The IPO market picked up pace again this week. Subscriptions were strong across the board - not just from QIBs and HNIs, but also from retail investors, who showed unusually high enthusiasm.

But behind the headline numbers, a different question is emerging: Are retail investors simply chasing low-priced IPOs without evaluating the fundamentals?


A Strong Week for IPOs

Two IPOs stood out - Meesho and Aequs - and both saw massive demand.

Meesho IPO subscriptions:

  • Overall: 79.03×
  • QIB: 120×
  • HNI / NII: 38×
  • Retail: 19×

Aequs IPO subscriptions:

  • Overall: 102×
  • QIB: 121×
  • HNI: 81×
  • Retail: 78×

The impressive part wasn’t QIB or HNI demand - those segments often show high oversubscription.

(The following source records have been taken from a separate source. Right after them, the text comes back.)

microRNA: hsa-miR-521
Species: Homo sapiens
Database: miRTarBase
Content: experimentally tested microRNA to target interactions; genes are those of the organism named

Repressed targets with strong evidence (1):
- ERCC8 (ERCC excision repair 8, CSA ubiquitin ligase complex subunit): Western blot; PMID 18668526

Weak evidence from HITS-CLIP, PMID 19536157 (2):
SLC43A1, KANSL1

Weak evidence from HITS-CLIP, PMID 23824327 (13):
B4GALNT3, ELK4, FOXI2, IPCEF1, KLF7, KLHL40, LRRC55, MYLK4, PARN, PXDN, RHBDL3, RNF121, TRIM25

Weak evidence from PAR-CLIP, PMID 22012620 (1):
- AGAP9 (ArfGAP with GTPase domain, ankyrin repeat and PH domain 9)

Weak evidence from PAR-CLIP, PMID 22100165 (1):
- INPP5B (inositol polyphosphate-5-phosphatase B)

Weak evidence from PAR-CLIP, PMID 22291592 (1):
- GGACT (gamma-glutamylamine cyclotransferase)

Weak evidence from PAR-CLIP, PMID 23446348 (3):
- CARF (calcium responsive transcription factor)
- PHB2 (prohibitin 2)
- ADRM1 (ADRM1 26S proteasome ubiquitin receptor)

Weak evidence from PAR-CLIP, PMID 26701625 (1):
PLEKHM1

Weak evidence from PAR-CLIP, PMID 27292025 (1):
POFUT2
Relations of Homo sapiens TREML3P in Comparative Toxicogenomics Database, through Pathway Commons

TREML3P is affected by 17beta-estradiol [PMID 22217510]; N,N-diethyl-m-toluamide [PMID 28991164]; S-(1,2-dichlorovinyl)-L-cysteine [PMID 35811015]; bisphenol A [PMID 29275510]; cyclosporin A [PMID 20106945]; fipronil [PMID 28991164]; lipopolysaccharide [PMID 35811015]; norethisterone acetate [PMID 22217510].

The real surprise was retail investors, who bid far more aggressively than in recent weeks.


The “Price Effect” - Why Retail Rushed In

Both companies - Meesho and Aequs - have been loss-making for three consecutive years. Yet, retail appetite surged.

Why?

Because the IPO prices looked “affordable.”

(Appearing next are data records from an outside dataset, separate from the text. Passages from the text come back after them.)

SAMM50 (Homo sapiens): relations recorded in Comparative Toxicogenomics Database
Gene-to-gene relations here were derived automatically, often by joining two papers through a shared chemical. They need not mean that one gene acts on the other.

SAMM50 is affected by 5-aza-2'-deoxycytidine [PMID 23300844]; Aflatoxin B2 alpha [PMID 30157460]; Bisphenol B [PMID 34186270]; CGP 52608 [PMID 28238834]; FR900359 [PMID 37730182]; N(alpha)-methyl-L-tryptophan [PMID 31054353]; Resveratrol [PMID 23557933]; Selenium [PMID 19244175]; Vitamin E [PMID 19244175]; aflatoxin B1 [PMID 30157460]; all-trans-retinoic acid [PMID 33167477]; benzo[a]pyrene [PMID 27901495, 30157460]; benzo[e]pyrene [PMID 30157460]; bisphenol A [PMID 37567409]; cisplatin [PMID 23300844, 27392435]; copper(II) sulfate [PMID 19549813]; cyclosporin A [PMID 20106945, 25562108]; hydralazine [PMID 17183730]; isotretinoin [PMID 20436886]; ivermectin [PMID 32959892]; lead(0) [PMID 19921347]; methapyrilene [PMID 30157460]; paracetamol [PMID 21420995, 29067470]; permethrin [PMID 37047231]; sunitinib [PMID 31533062].
SAMM50 is affected by thapsigargin [PMID 22378314]; tunicamycin [PMID 22378314]; valproic acid [PMID 17183730, 23179753, 29501571].
SAMM50 is in a complex with RORA.
# Solute carrier family 22 member 6 (gene SLC22A6, UniProt Q9TSY7, HMDBP12182); also called Organic anion transporter 1, Renal organic anion transporter 1, rbROAT1

Organism: Oryctolagus cuniculus
Specific function: Involved in the renal elimination of endogenous and exogenous organic anions. Functions as organic anion exchanger when the uptake of one molecule of organic anion is coupled with an efflux of one molecule of endogenous dicarboxylic acid (glutarate, ketoglutarate, etc). Mediates the sodium-independent uptake of cidofovir, adefovir, 9-(2-phosphonylmethoxyethyl) guanine (PMEG), 9-(2-phosphonylmethoxyethyl) diaminopurine (PMEDAP), ochratoxin (OTA), acyclovir (ACV), 3'-azido-3-'deoxythymidine (AZT), cimetidine (CMD), 2,4-dichloro-phenoxyacetate (2,4-D), hippurate (HA), indoleacetate (IA), indoxyl sulfate (IS), 3-carboxy-4-methyl-5-propyl-2-furanpropionate (CMPF) and edaravone sulfate (By similarity). Mediates the sodium-independent uptake of p-aminohippurate (PAH) and 2,3-dimercapto-1-propanesulfonic acid (DMPS). PAH uptake is inhibited by p-chloromercuribenzenesulphonate (PCMBS), diethyl pyrocarbonate (DEPC), indomethacin, sulindac, diclofenac, carprofen, okadaic acid, furosemide, steviol, phorbol 12-myristate 13-acetate (PMA), calcium ionophore A23187, benzylpenicillin, bumetamide, losartan, probenecid, phenol red and glutarate (By similarity). PAH uptake is inhibited by benzothiazolylcysteine (BTC), S-chlorotrifluoroethylcysteine (CTFC), cysteine S-conjugates S-dichlorovinylcysteine (DCVC), urate, alpha-ketoglutarate and probenecid.
Domains: Sugar_tr (PF00083)

## Associated metabolites
Phorbol 12-myristate 13-acetate; 2,3-Dimercapto-1-propanesulfonic acid; Edaravone; Calcium ionophore

## Gene Ontology
Cellular component: plasma membrane; integral to membrane
Molecular function: transmembrane transporter activity

## References
PMID 12538807, PMID 12391276
- IL22: ExTRI2 (8 up, 0 down); PMID 28842466, 29980608, 33178223, 35295139, 21055975, 33152913
- RHOB: ExTRI2 (2 up, 0 down); PMID 22227305, 22869204, 34557203
- CASP3: ExTRI2 (30 up, 11 down); PMID 25910628, 30655851, 31813339, 31864713, 20035051, 21751149, 33280472, 20056115 and 47 more
- BCLAF1: ExTRI2 (3 up, 1 down); PMID 26794446, 29969367, 21454709
- DICER1: ExTRI2; PMID 34658787, 37278925, 33093650, 25823824
- CASR (calcium sensing receptor): ExTRI2 (2 up, 0 down); PMID 33259138, 24176760, 27563892
- CBR1: ExTRI2; PMID 28681587
- KIRREL2: ExTRI2 (4 up, 0 down); PMID 19703278, 21980157
- TACR1: ExTRI2 (12 up, 0 down); PMID 12594338, 12734344, 15390113, 10688037, 20426532, 20007404
- SLC51A: ExTRI2; PMID 26867564
- DMBT1: ExTRI2; PMID 17548659, 20824812
- PANX1: ExTRI2; PMID 32312847
- GH1: ExTRI2 (2 up, 0 down); PMID 8515075, 8482532, 1732723, 8496601
- PCDHB17P: ExTRI2; PMID 34350110
- GLI1: ExTRI2 (3 up, 0 down); PMID 25252859, 27877222, 22809693, 23548480, 35805202, 31949572
- B4GALNT1 (beta-1,4-N-acetyl-galactosaminyltransferase 1): ExTRI2; PMID 36402996
- CALR: ExTRI2; PMID 29679556
- ID2: ExTRI2; PMID 23341364
- FUT2: ExTRI2 (2 up, 0 down); PMID 21365246, 37007789
- NR4A1 (nuclear receptor subfamily 4 group A member 1): ExTRI2 (5 up, 3 down); PMID 30821058, 20978184, 15024051, 25269081, 15964844, 32258036, 16339277, 31834999 and 1 more
- WNT1: ExTRI2 (4 up, 0 down); PMID 18461473, 29065410, 16228287
- CD200: ExTRI2 (4 up, 0 down); PMID 20833375, 26773707, 19386363
- PROM1: ExTRI2 (6 up, 0 down); PMID 24572994, 26154152, 36184801, 27208741, 33576874, 29620292
- NORAD: ExTRI2; PMID 35412486
- MSI1: ExTRI2; PMID 33576874
- CXCL16: ExTRI2 (11 up, 0 down); PMID 29326688, 16410312, 17258089, 29800106, 22278019, 22396537, 30710793, 25345539 and 3 more
- LEF1: ExTRI2 (5 up, 0 down); PMID 17445771, 22436613, 20018240
- ANXA1: ExTRI2 (3 up, 1 down); PMID 22613333, 28285358, 29705927, 18684973
- BANP: ExTRI2; PMID 18981184
- MADCAM1: ExTRI2 (10 up, 0 down); PMID 7724598, 12003644, 19940029, 15483224, 11546645, 21368655
- TIFA: ExTRI2; PMID 38099344
- UPK1B: ExTRI2 (3 up, 0 down); PMID 16354592, 15140401
- MAFF (MAF bZIP transcription factor F): ExTRI2; PMID 33980595
- RICTOR (RPTOR independent companion of MTOR complex 2): ExTRI2 (2 up, 0 down); PMID 26500094
- BMP6: ExTRI2; PMID 24518599
- IKBKB: ExTRI2 (22 up, 2 down); PMID 19728335, 23784082, 28815582, 26859364, 19202066, 34702815, 29758494, 35772362 and 25 more
- CHL1: ExTRI2; PMID 19672967
- IL34: ExTRI2 (9 up, 0 down); PMID 24970360, 22039170, 31621133, 28886491, 22264405, 21181166, 25896238, 28474064
- BIRC7: ExTRI2; PMID 27448305, 24925528, 28617432, 27357419, 26286834
- IL4: ExTRI2 (32 up, 5 down); PMID 15048722, 18395799, 10510379, 16722389, 12516545, 14688382, 15938622, 17425852 and 28 more
- F2: ExTRI2; PMID 15555528
- INHBE: ExTRI2 (2 up, 0 down); PMID 25432175
- SLC51B: ExTRI2; PMID 26867564
- FADD: ExTRI2 (2 up, 0 down); PMID 28779128, 25123132
- CARD8: ExTRI2; PMID 17878386
- AKIRIN2: ExTRI2; PMID 35413928
- LGALS8: ExTRI2; PMID 30597146
- GPX4: ExTRI2 (8 up, 0 down); PMID 16223606, 37765018, 37268653, 38188604, 38034017
- MIR433 (microRNA 433): ExTRI2 (2 up, 0 down); PMID 27449086
- AMH: ExTRI2 (2 up, 1 down); PMID 12917325, 21693691, 15383177
- SOD1: ExTRI2 (3 up, 2 down); PMID 15317858, 37759979, 23318928, 32555166, 32457070, 25996379
- SAA2: ExTRI2 (3 up, 0 down); PMID 9570146, 18175929, 15812237, 20040578
- MIR3151: ExTRI2; PMID 24736457
- GPLD1: ExTRI2; PMID 19478552
- KRT1: ExTRI2; PMID 21068754
- MIR489: ExTRI2; PMID 27793842
- IKBKG: ExTRI2 (3 up, 1 down); PMID 37847185, 17041755, 37436447, 32515250, 23622185, 30561520, 25580008, 28515148 and 1 more
- CCRL2: ExTRI2; PMID 22696441
- MMP13: ExTRI2 (121 up, 6 down); PMID 12133815, 22273691, 10765924, 23473976, 23417988, 35269849, 23232059, 27656654 and 102 more
- TEC: NTNU Curated; PMID 19843184
- CTPS1: ExTRI2; PMID 34281398
- FGFBP1: ExTRI2 (3 up, 2 down); PMID 23104116, 28710602, 24938357
- MB: ExTRI2; PMID 27404455
- STAR: ExTRI2 (2 up, 0 down); PMID 33130150, 31992765
- FABP4 (fatty acid binding protein 4): ExTRI2 (7 up, 1 down); PMID 37553521, 11108735, 26687459, 23048071, 36070137, 26492950, 21406501
- MIR4505: ExTRI2; PMID 29115487
- RASAL2: ExTRI2; PMID 35134322
- BCCIP: ExTRI2; PMID 18440304
- EDNRB: ExTRI2 (2 up, 0 down); PMID 12522118
- ACKR3: ExTRI2 (6 up, 0 down); PMID 23352615, 24325913, 19623653, 20887389, 35165253
- IL6: ExTRI2 (1442 up, 80 down); PMID 17692882, 20507572, 17114467, 11431008, 8052854, 1427600, 19805069, 35405347 and 1499 more
- CP: ExTRI2 (2 up, 0 down); PMID 20727382, 35663475
- FUT3: ExTRI2 (2 up, 0 down); PMID 28973293
- RO60: ExTRI2; PMID 35909659
- KCNN4: ExTRI2 (3 up, 0 down); PMID 31690106, 21725609, 24885636
- MIR503: ExTRI2; PMID 28343379
- INHBB: ExTRI2; PMID 37858201
- PTH: ExTRI2 (3 up, 0 down); PMID 33912936
- NANOG (Nanog homeobox): ExTRI2 (3 up, 0 down); PMID 25348805, 23437124, 34755264, 20882529, 32329191, 30606669
- SRRT: ExTRI2 (2 up, 0 down); PMID 26404762
- ST3GAL3: ExTRI2; PMID 21165949
- GSR: ExTRI2; PMID 33658823
- PLD1: ExTRI2 (16 up, 0 down); PMID 20625243, 22890316, 20188462, 21867678, 23689131, 24103753, 18084005, 20473892
- CALM3: ExTRI2 (6 up, 0 down); PMID 16249517, 20164172, 7513430, 33710297, 17657162, 30388208
- CCR4: ExTRI2; PMID 31972002, 27356745, 28645139
- SOX9: ExTRI2 (12 up, 6 down); PMID 27373423, 35327626, 19254740, 31919137, 34445544, 30915623, 20079164, 22428055 and 12 more
- CARD10: ExTRI2; PMID 34190011, 24985472
- TRPM7: ExTRI2; PMID 31444399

  • Meesho upper band: ₹111
  • Aequs upper band: ₹124

For many retail investors, this creates a psychological comfort: “₹100-odd is not much downside even if the stock falls.”

This is called the price effect - the illusion that a low IPO price means lower risk.

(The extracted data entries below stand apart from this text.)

- Methylsterol monooxygenase 1 (EC 1.14.18.9), 8 proteins: 4,4-dimethyl-5alpha-cholest-7-en-3beta-ol + 6 Fe(II)-[cytochrome b5] + 3 O2 + 5 H(+) = 4alpha-carboxy-4beta-methyl-5alpha-cholest-7-ene-3beta-ol + 6 Fe(III)-[cytochrome b5] + 4 H2O; 4,4-dimethyl-5alpha-cholesta-8,24-dien-3beta-ol + 6 Fe(II)-[cytochrome b5] + 3 O2 + 5 H(+) = 4beta-methylzymosterol-4alpha-carboxylate + 6 Fe(III)-[cytochrome b5] + 4 H2O; 4alpha-methylzymosterol + 6 Fe(II)-[cytochrome b5] + 3 O2 + 5 H(+) = 4alpha-carboxyzymosterol + 6 Fe(III)-[cytochrome b5] + 4 H2O; 4alpha-methyl-5alpha-cholest-7-en-3beta-ol + 6 Fe(II)-[cytochrome b5] + 3 O2 + 5 H(+) = 4alpha-carboxy-5alpha-cholest-7-en-3beta-ol + 6 Fe(III)-[cytochrome b5] + 4 H2O; 4,4-dimethyl-5alpha-cholest-8-en-3beta-ol + 6 Fe(II)-[cytochrome b5] + 3 O2 + 5 H(+) = 4alpha-carboxy-4beta-methyl-5alpha-cholest-8-en-3beta-ol + 6 Fe(III)-[cytochrome b5] + 4 H2O; 4alpha-methyl-5alpha-cholest-8-en-3beta-ol + 6 Fe(II)-[cytochrome b5] + 3 O2 + 5 H(+) = 4alpha-carboxy-5alpha-cholest-8-ene-3beta-ol + 6 Fe(III)-[cytochrome b5] + 4 H2O
- C-4 methylsterol oxidase (EC 1.14.18.9), 1 protein: 4,4-dimethyl-5alpha-cholest-7-en-3beta-ol + 6 Fe(II)-[cytochrome b5] + 3 O2 + 5 H(+) = 4alpha-carboxy-4beta-methyl-5alpha-cholest-7-ene-3beta-ol + 6 Fe(III)-[cytochrome b5] + 4 H2O
- Putative methylsterol monooxygenase DDB_G0269788 (EC 1.14.18.9), 1 protein: 4,4-dimethyl-5alpha-cholest-7-en-3beta-ol + 6 Fe(II)-[cytochrome b5] + 3 O2 + 5 H(+) = 4alpha-carboxy-4beta-methyl-5alpha-cholest-7-ene-3beta-ol + 6 Fe(III)-[cytochrome b5] + 4 H2O
- Putative methylsterol monooxygenase DDB_G0270946 (EC 1.14.18.9), 1 protein: 4,4-dimethyl-5alpha-cholest-7-en-3beta-ol + 6 Fe(II)-[cytochrome b5] + 3 O2 + 5 H(+) = 4alpha-carboxy-4beta-methyl-5alpha-cholest-7-ene-3beta-ol + 6 Fe(III)-[cytochrome b5] + 4 H2O
- C-4 methylsterol oxidase erg25 (EC 1.14.18.-), 1 protein: 4,4-dimethyl-5alpha-cholesta-8,24-dien-3beta-ol + 6 Fe(II)-[cytochrome b5] + 3 O2 + 5 H(+) = 4beta-methylzymosterol-4alpha-carboxylate + 6 Fe(III)-[cytochrome b5] + 4 H2O; 4alpha-methylzymosterol + 6 Fe(II)-[cytochrome b5] + 3 O2 + 5 H(+) = 4alpha-carboxyzymosterol + 6 Fe(III)-[cytochrome b5] + 4 H2O
- C-4 methylsterol oxidase ERG25 (EC 1.14.18.-), 1 protein: 4,4-dimethyl-5alpha-cholesta-8,24-dien-3beta-ol + 6 Fe(II)-[cytochrome b5] + 3 O2 + 5 H(+) = 4beta-methylzymosterol-4alpha-carboxylate + 6 Fe(III)-[cytochrome b5] + 4 H2O; 4alpha-methylzymosterol + 6 Fe(II)-[cytochrome b5] + 3 O2 + 5 H(+) = 4alpha-carboxyzymosterol + 6 Fe(III)-[cytochrome b5] + 4 H2O
Step 4 of 6:
- Sterol-4-alpha-carboxylate 3-dehydrogenase, decarboxylating (EC 1.1.1.170), 5 proteins: a 3beta-hydroxysteroid-4alpha-carboxylate + NADP(+) = a 3-oxosteroid + CO2 + NADPH; a 3beta-hydroxysteroid-4alpha-carboxylate + NAD(+) = a 3-oxosteroid + CO2 + NADH; 4alpha-carboxyzymosterol + NADP(+) = zymosterone + CO2 + NADPH; 4alpha-carboxy-4beta-methyl-5alpha-cholest-8-en-3beta-ol + NADP(+) = 4alpha-methyl-5alpha-cholest-8-en-3-one + CO2 + NADPH; 4alpha-carboxy-5alpha-cholest-8-ene-3beta-ol + NADP(+) = 5alpha-cholest-8-en-3-one + CO2 + NADPH; 4beta-methylzymosterol-4alpha-carboxylate + NADP(+) = 3-dehydro-4-methylzymosterol + CO2 + NADPH; 4beta-methylzymosterol-4alpha-carboxylate + NAD(+) = 3-dehydro-4-methylzymosterol + CO2 + NADH; 4alpha-carboxy-5alpha-cholest-8-ene-3beta-ol + NAD(+) = 5alpha-cholest-8-en-3-one + CO2 + NADH; 4alpha-carboxy-4beta-methyl-5alpha-cholest-8-en-3beta-ol + NAD(+) = 4alpha-methyl-5alpha-cholest-8-en-3-one + CO2 + NADH; 4alpha-carboxyzymosterol + NAD(+) = zymosterone + CO2 + NADH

Why the Price Effect Is Misleading

The harsh truth: The IPO price means nothing by itself.

An IPO priced at ₹100 is not automatically cheaper or safer than one priced at ₹3,800. Price must be evaluated relative to:

  • earnings,
  • growth prospects,
  • business model,
  • valuations,
  • peers, and
  • future profitability.

In this case, both Meesho and Aequs had negative earnings. That means the price alone tells you nothing about the fair value or risk.

This illusion is similar to the NAV fallacy: People assume a mutual fund with a ₹10 NAV is “cheaper” than one with a ₹75 NAV.

But NAV reflects unit price - not performance or value.

The same applies to stocks after a split. When a ₹2,000 stock splits to ₹200, nothing fundamentally changes - yet retail investors often rush in because the price “looks affordable.”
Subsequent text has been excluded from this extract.